Task brief: From the first line to the last, set down the data exactly as given.

—————

Ortholog: mitosis inducer protein kinase Cdr1
KEGG ortholog K18680
Symbol: CDR1
EC: 2.7.11.1

## Pathways
  Cell cycle - yeast (map04111)

## Functional classification
  KEGG Orthology (KO) > Brite Hierarchies > Protein families: metabolism > Protein kinases
  Enzymes > 2. Transferases > 2.7  Transferring phosphorus-containing groups > 2.7.11  Protein-serine/threonine kinases > 2.7.11.1  non-specific serine/threonine protein kinase
  Protein kinases > Serine/threonine kinases: CAMK group > CAMKL family

## Genes in model organisms
  Schizosaccharomyces pombe (fission yeast): cdr1

## Cross-references
  COG: COG0515

## References
  Feilotter H et al. Genetic and molecular analysis of cdr1/nim1 in Schizosaccharomyces pombe. Genetics 127:309-18 (1991) PMID:2004705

—————

Result below:
Ortholog: mitosis inducer protein kinase Cdr1
KEGG ortholog K18680
Symbol: CDR1
EC: 2.7.11.1

## Pathways
  Cell cycle - yeast (map04111)

## Functional classification
  KEGG Orthology (KO) > Brite Hierarchies > Protein families: metabolism > Protein kinases
  Enzymes > 2. Transferases > 2.7  Transferring phosphorus-containing groups > 2.7.11  Protein-serine/threonine kinases > 2.7.11.1  non-specific serine/threonine protein kinase
  Protein kinases > Serine/threonine kinases: CAMK group > CAMKL family

## Genes in model organisms
  Schizosaccharomyces pombe (fission yeast): cdr1

## Cross-references
  COG: COG0515

## References
  Feilotter H et al. Genetic and molecular analysis of cdr1/nim1 in Schizosaccharomyces pombe. Genetics 127:309-18 (1991) PMID:2004705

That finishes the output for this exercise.